Paper: PMC12603115
Gene lists read by software from the paper's tables and supplementary files (Rummagene). Names were converted to human gene symbols, whatever the organism studied; row order is not kept.

Column: 41386_2025_2213_MOESM1_ESM.docx-0-Protein_Name
Genes (5): HPRT1 CNR2 IL6 CNR1 TREM2
Paper: PMC3736538
Gene lists read by software from the paper's tables and supplementary files (Rummagene). Names were converted to human gene symbols, whatever the organism studied; row order is not kept.

Column: 131306.f1.pdf-0-Gene
Caption: EST sequencing and electronic databases are used for gene profiling by F. V. Peale Jr. (Peale and Gerritsen 2001). Briefly, EST sequencing is creating cDNA libraries from tissues or cells of interest, randomly select clones, and perform a single sequencing reaction on each clone (Adams et al. 1991). The EST approach has been used to identify what can be the most expressed sequences in the human genome. This information can be applied in many ways, for instance, the tissues from the EST libraries are made are known, comparing ESTs identified in libraries made from different tissues allows identification of tissue specific gene expression patterns. Sequence information can be found electronically by gene, tissue, function or disease. The National Cancer Institute Cancer Genome Anatomy Project (NCI CGAP (Strausberg 2001)) database lists 5,394 unique human genes related with the keyword vascular and 145 associated with the process angiogenesis  Click here for additional data file
Genes (27): VEGFA, EFEMP1, FGFR2, FGFR1, THBS1, MPDZ, MMP9, NOS3, ACTG2, HGF, PLAT, NOS2, COL3A1, TIMP3, TRB, THBS4, TIMP2, COL1A2, TGFB2, TEK, AXL, CD44, SENP6, SELE, ARG2, FN1, SST

Column: 131306.f1.pdf-1-ADM
Genes (50): GPSM3, ITGA5, CCN1, CAPRIN1, NOTCH3, DDAH2, NOTCH4, BST2, PLAU, FGFR2, COL1A1, CHD5, CCN2, MMRN1, IL6ST, DVL3, DYNLL1, PECAM1, SNX17, ABCG1, CD93, BMPR2, COL18A1, MMP11, FST, COL4A2, COL5A1, BMP1, HPN, PML, SPARCL1, PGF, CD34, TGFB1, TFPI2, MDK, STC1, ANGPTL2, MGP, THY1, FGF2, MMP2, INHBA, F3, CXCL8, NID2, GJA4, NRCAM, SERPINE1, CXCR4
Gene lists read by software from the paper's tables and supplementary files (Rummagene). Names were converted to human gene symbols, whatever the organism studied; row order is not kept.

Genes (7): CNOT1 CNOT10 CNOT11 CNOT2 CNOT3 CNOT4 PARN
Column: media-2.xlsx-Deadenylases-Factor
Caption: at least one timepoint. In the unfertilized egg, 11,853 genes are expressed ≥1 TPM (**Supplementary Table 2**)

Genes (8): CNOT1 CNOT10 CNOT11 CNOT2 CNOT3 CNOT4 CNOT6 CNOT7
Column: media-2.xlsx-Deadenylases-Pannzer_gene_name
Caption: at least one timepoint. In the unfertilized egg, 11,853 genes are expressed ≥1 TPM (**Supplementary Table 2**)

Genes (233): AACS ABCB1 ACE ACP5 ADGRD1 ADI1 AIDA ALX1 AMD1 AMDHD2 ANKRD17 ANPEP AQP1 AQP9 ARFGEF1 ARFGEF3 ASAH1 ASNS ATF7IP2 ATR BARD1 BICC1 BLM CA2 CA5B CACNA1H CALB1 CFAP206 CHAC2 CHMP2B CHST13 COL1A1 COQ4 CORO6 CPAMD8 CPD CPEB1 CSRP1 DDOST DDX55 DHRS12 DIO1 DKK3 DMC1 DNAH2 DNAJB1 DNASE1L3 DPEP1 DTL DTYMK EDRF1 ENPP4 ETNK1 ETV1 EXO1 FANCD2 FANCM FAT4 FBN1 FGA FOXA2 FPGS FREM2 FSHR FSTL1 FUCA2 GABBR2 GAL3ST1 GATM GGH GGT1 GLIPR2 GLTP GNAI3 GPX1 GRIN1 HEBP2 HECTD2 HEXB HHEX HHIPL1 HLF HMCN1 HMCN2 HPCA HPCAL4 HUNK HVCN1 HYAL1 IVD KCNC4 KCND2 KIF14 KIF26A KLF5 KLKB1 KSR1 KY LAMC3 LAMTOR2 LEO1 LMLN MAP3K12 MAP3K2 MAPKAPK2 MCM9 MEAF6 MEOX2 MEP1B METTL18 MFSD12 MFSD6 MIOX MMP16 MORC3 MORN1 MPPED1 MRAS MTMR12 MYCN MYLK2 NAA30 NADSYN1 NAT10 NEK2 NEK5 NEK6 NFXL1 NID2 NOL4L NOS2 NR2E3 NT5E NUDT1 OTOF OXT P4HTM PACRG PAK1 PAPLN PARP4 PCSK1 PCTP PFAS PGM2 PKD2 PLA2G3 PLAU PM20D2 POFUT1 POLB POMGNT1 PPIC PPP4C PRDM13 PRDM14 PROC PROCA1 PRPF6 PTCHD3 PTF1A PTS PXDN RAB5B RAD51B RASGRF1 RBX1 RERGL REXO1 RFX4 RFX6 RHCG RIT2 RNF121 RNF38 RPS13 RTEL1 SELENBP1 SERPINB1 SIAE SIX6 SLC17A5 SLC19A2 SLC24A5 SLC27A4 SLC32A1 SLC34A2 SLC39A10 SLC46A1 SLC52A3 SLC5A11 SLC9A9 SLCO2A1 SMARCAL1 SORD SOX15 SP5 SPDYC SRP68 SRRD SVEP1 SYN2 SYT15 TAF15 TAF3 TAF8 TASP1 TBC1D31 TBX19 THBS2 TKT TMEM184B TMEM86A TRAF5 TRAPPC12 TRIB2 TRIM67 TRIM71 TRPM2 TTC28 TUBGCP4 TXNDC12 UBA1 UBR4 UNC5A UNC93A VPS33A WDR86 ZCCHC24 ZCWPW1 ZGRF1 ZNF354A ZNFX1
Column: media-6.xlsx-Stage_specific_genes-pannzer_gene_name
Caption: peak in the blastula/gastrula are no longer strongly expressed at 24 h.p.f. (Fig 4A, **Supplementary Table 6**)

Genes (13): ETV1 FOXA2 HHEX HLF KLF5 MEOX2 MYCN NFXL1 NR2E3 PTF1A RFX4 RFX6 SP5
Column: media-6.xlsx-Later_stage_TFs-pannzer_gene_name
Caption: peak in the blastula/gastrula are no longer strongly expressed at 24 h.p.f. (Fig 4A, **Supplementary Table 6**)

Genes (20): ALDH4A1 AOC3 BLM CPAMD8 DUSP7 GNL2 HERC1 HMCN1 MSH4 NID2 PKD2 PLAU PROC RPS13 SENP7 SLC29A1 TOP3A TRANK1 UNC5A ZNF354A
Column: media-3.xlsx-Hsym_anno_2-4h-pannzer_gene_name
Caption: cell blastula, when we first see subtle activation of 20 genes (Fig 1A, top, **Supplementary Table 3**)

Paper: PMC10197650
Paper: PMC12533111
Gene lists read by software from the paper's tables and supplementary files (Rummagene). Names were converted to human gene symbols, whatever the organism studied; row order is not kept.

Column: 41598_2025_Article_20183.nxml--Gene
Genes (5): KEAP1, PPP1R12C, PROM1, TADA1, TADA2B
Paper: PMC9519388
Source: Rummagene, which extracts columns of genes from supplementary tables. Genes are given as human symbols even where the study used another organism, and not in the table's order.

Column: fimmu-13-935879.nxml--OC515_BV510
Caption: and Sm plus cytoplasmic (Cy) labeling of 107 cells, employing the antibodies ( Supplementary **Table 1**)  Antibody combinations used to stain peripheral blood for the selection of the best marker combination for identification of the different innate myeloid cell populations, and overview of the distinct versions evaluated during the multiple design cycles (four rounds) of the EuroFlow innate myeloid cell (IMC) flow cytometry tubesCD36CD14Slan–CD64CD124CD1c
Genes (5): CCR2, FUT4, CD5, PTPRC, SELL

Column: fimmu-13-935879.nxml--BV605
Genes (5): SELL, MRC1, CD36, CCR2, CD19
Paper: PMC7098445
Source: Rummagene, which extracts columns of genes from supplementary tables. Genes are given as human symbols even where the study used another organism, and not in the table's order.

Column: hyp-75-1034-s002.docx-0-Gene
Genes (6): CTNNB1 CLCN2 CACNA1D ATP1A1 ATP2B3 KCNJ5
Gene lists read by software from the paper's tables and supplementary files (Rummagene). Names were converted to human gene symbols, whatever the organism studied; row order is not kept.
Paper: PMC12051277 (part 2 of 7)
Source: Rummagene, which extracts columns of genes from supplementary tables. Genes are given as human symbols even where the study used another organism, and not in the table's order.

Column: 12943_2025_2320_MOESM2_ESM.xlsx-S1_02_Venn_Diagram_ctrl-Unnamed_26
Paper: PMC11070777
Source: Rummagene, which extracts columns of genes from supplementary tables. Genes are given as human symbols even where the study used another organism, and not in the table's order.

Column: fphar-15-1341039.nxml-TABLE_2-Upstream_regulator
Genes (6): OGA, NUPR1, TNF, TAL1, ATF4, MMP3

Column: fphar-15-1341039.nxml-TABLE_3-DEGs
Genes (27): TNFRSF1A, PRKACB, RRAS, GSK3B, PA2G4, CREBBP, TCF4, PIK3R1, MDM2, MAP1LC3B, CDK6, IRAK4, CDKN2D, UBE2N, CD44, BMPR2, IL33, FADD, ATM, FRS2, IRS1, TLR4, PAK1IP1, TNFAIP3, SMAD3, HDAC4, HDAC8
Source: Rummagene, which extracts columns of genes from supplementary tables. Genes are given as human symbols even where the study used another organism, and not in the table's order.

Genes (59): SERPINA3, GOLM1, C4A, LBP, CTSD, ITIH3, LSAMP, FGL1, CD44, ZNF511-PRAP1, LTF, C4B, SAA2-SAA4, FCGR3A, PTPRF, ACTA1, LTA4H, NID1, FGL2, FCGR3B, CRISP3, PDIA3, MSN, VCL, LCN2, TPI1, SAA2, PRKCSH, COL18A1, SAA1, LDHA, LGALS3BP, MAN1A1, AGT, ALDOB, OIT3, RNASE4, MPO, CDH2, BASP1, SPP1, NAGLU, FLT4, APOE, HEG1, VWF, IDH1, SERPINA5, ICAM2, GGH, HLA-B, PRG2, PAPLN, CRP, FGG, CTSA, CPQ, ENO1, PCSK9
Column: 13054_2023_4378_MOESM8_ESM.xlsx-Supplementary_Data_4_1-Supplementary_Data_4_1_Clusters_of_DAPs
Caption: cluster (cluster 3) were observed across the different groups (Fig. 5A and Additional file **8**)  Additional file 8. Table S4. Clusters of Differentially abundant proteins (DAPs) and KEGG analysis of DAP clusters

Genes (72): APOF, CFP, COMP, CNDP1, CGGBP1, FN1, CLEC3B, OGN, SERPIND1, DBH, SHBG, C4BPB, ALB, CILP2, CR2, SLC3A2, MARCO, PON3, B3GNT2, GSN, VSX2, IGFBP5, SERPINA4, TTR, IGF2, CDH13, SBSN, ITIH2, CFHR4, ADAMTS13, CETP, COL1A1, HRG, BCHE, LUM, ECM1, LCAT, THBS1, LPA, SERPINA1, CHL1, AHSG, CFAP54, TF, APOC1, IGFALS, NBL1, ZW10, HBD, CP, IGFBP3, F11, THBS4, CA1, FETUB, F13A1, ITIH1, CADM1, PROZ, CHAD, HBB, APOC3, PCOLCE, A2M, VEPH1, CFHR5, CFHR3, CRTAC1, PROC, IGFBP1, B4GAT1, PRG4
Column: 13054_2023_4378_MOESM8_ESM.xlsx-Supplementary_Data_4_1-Unnamed_1

Genes (54): ORM1, MAN2A2, PPIA, APOL1, TPM4, ACTN4, CFL1, PDLIM1, INHBC, IGFBP6, CAP1, ADAMDEC1, TLN1, ORM2, CORO1A, MBL2, SH3BGRL3, APCS, FLNA, GRN, HPSE, PNP, C2, FERMT3, VASP, APOM, LRG1, TAGLN2, FAH, CAVIN2, PF4, ZYX, ITGA2B, TMSB4X, PEBP1, SERPING1, TTN, C9, SELP, PFN1, APOC4, FGA, PGK1, LYZ, FGB, CALD1, ADA2, PPIB, MMRN2, MTPN, HSPA1B, TREML1, BST1, LGALSL
Column: 13054_2023_4378_MOESM8_ESM.xlsx-Supplementary_Data_4_1-Unnamed_2

Genes (72): PRCP, ERAP1, ADAMTSL4, PCDH12, LAMP1, COL2A1, OAF, HSP90AA1, SEMA4B, TUBB, LAMA2, CKM, NECTIN1, S100A9, PROCR, CALR, CD93, NOTCH1, MRC2, XPNPEP2, CES1, COL3A1, FUCA1, PSMB1, ADIPOQ, PSAP, IGF2R, GPI, NPM1, TALDO1, ISLR, SLC38A10, HLA-A, SSC5D, FBN1, P4HB, ADAMTSL2, FMOD, FAP, B4GALT1, MMP9, FUCA2, TGFBR3, CDH1, VIM, H2BC4, B2M, CNTN1, NEO1, COL6A1, H2AC4, ITGA2, LAMB1, RNASE1, CST6, AFP, HSPG2, PTK7, ROBO4, MEGF8, TKT, SFTPB, CTSZ, AZGP1, GSTO1, SELENBP1, OLFM1, GSS, ACTB, ITGB1, NOTCH3, IGFBP2
Column: 13054_2023_4378_MOESM8_ESM.xlsx-Supplementary_Data_4_1-Unnamed_3

Genes (257): PNP, VASP, MSN, B2M, IGFBP3, BST1, NID1, SELP, SERPIND1, GPI, CRTAC1, TTN, CADM1, RNASE4, AGT, CA1, BCHE, ITGA2B, CFHR4, ITIH2, APOC1, TGFBR3, H2BC4, F11, APOC3, COL6A1, FUCA1, ADAMTSL4, SERPING1, SH3BGRL3, ADAMDEC1, OAF, FLNA, PCOLCE, LBP, IGFBP1, INHBC, FN1, A2M, CALD1, CKM, AFP, IGFBP6, COMP, GSN, APOL1, ALDOB, MTPN, PSMB1, CHL1, PDLIM1, CILP2, MAN1A1, SEMA4B, ZYX, ADAMTSL2, SAA2, CD44, FBN1, APOE, APOF, OGN, PSAP, CAVIN2, FGL2, PRCP, ORM2, B3GNT2, OIT3, ADA2, SHBG, CFP, MPO, MBL2, ADIPOQ, FGA, ECM1, LGALSL, CRISP3, ACTB, VWF, LPA, LGALS3BP, SERPINA3, TKT, PAPLN, CTSD, NBL1, SFTPB, MRC2, SLC38A10, RNASE1, IDH1, H2AC4, SPP1, P4HB, TTR, XPNPEP2, B4GAT1, CRP, HEG1, MARCO, HSPA1B, LYZ, LSAMP, HLA-A, LAMA2, CDH1, C4BPB, CNDP1, HBD, ERAP1, ZNF511-PRAP1, MEGF8, MMP9, F13A1, CALR, NAGLU, CR2, PTPRF, APOM, CGGBP1, CHAD, APOC4, CFAP54, CFHR5, CFL1, FAH, HSP90AA1, ITGB1, PROC, ACTA1, CTSA, ITIH3, ICAM2, IGF2R, ALB, TUBB, CP, ENO1, LCAT, THBS4, LCN2, VCL, CAP1, TALDO1, BASP1, PFN1, GOLM1, PON3, IGFALS, ITGA2, LTF, FMOD, CETP, IGFBP2, SERPINA4, CDH2, PROZ, CORO1A, CES1, AHSG, LRG1, MAN2A2, PROCR, FLT4, C2, SAA1, TMSB4X, FGB, PRKCSH, LTA4H, B4GALT1, VIM, LAMB1, HPSE, CPQ, IGF2, NOTCH1, C9, VEPH1, ROBO4, CFHR3, THBS1, DBH, S100A9, SAA2-SAA4, NOTCH3, CD93, FCGR3A, NECTIN1, COL3A1, IGFBP5, PEBP1, PF4, PGK1, GRN, FUCA2, MMRN2, GSTO1, APCS, LAMP1, SERPINA5, TPI1, TREML1, FAP, TLN1, ORM1, COL18A1, FETUB, HSPG2, SLC3A2, PCDH12, HBB, C4B, TF, OLFM1, NEO1, FCGR3B, SELENBP1, GGH, CTSZ, VSX2, ITIH1, HRG, ADAMTS13, COL1A1, ACTN4, C4A, TPM4, AZGP1, GSS, ISLR, PPIA, CST6, PRG2, SERPINA1, CDH13, COL2A1, LDHA, SBSN, FGG, PDIA3, TAGLN2, PRG4, FERMT3, CNTN1, HLA-B, NPM1, SSC5D, PCSK9, ZW10, LUM, CLEC3B, PPIB, FGL1, PTK7
Column: 13054_2023_4378_MOESM5_ESM.xlsx-Supplementary_Data_3_1-Unnamed_3; 13054_2023_4378_MOESM5_ESM.xlsx-Sheet1-Gene_names
Caption: samples, we identified a total of 7836 peptides (Additional file 3: Fig. S1A) and **5**  Additional file 5. Table S3. Differentially abundant proteins (DAPs) and Different abundant metabolites (DAMs) of cohort 1

Paper: PMC9976684
Paper: PMC3979492
Source: Rummagene, which extracts columns of genes from supplementary tables. Genes are given as human symbols even where the study used another organism, and not in the table's order.

Column: v1.xml-Table_1-Genes
Genes (6): CXCL8, FGFR2, IFNA1, MMP1, PDGFB, TERT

:::

WORK REQUIRED:
Restate the final lines of the listing above word for word, beginning at the line that contains "Paper: PMC3979492".

REPLY TO THE EXERCISE:
Paper: PMC3979492
Source: Rummagene, which extracts columns of genes from supplementary tables. Genes are given as human symbols even where the study used another organism, and not in the table's order.

Column: v1.xml-Table_1-Genes
Genes (6): CXCL8, FGFR2, IFNA1, MMP1, PDGFB, TERT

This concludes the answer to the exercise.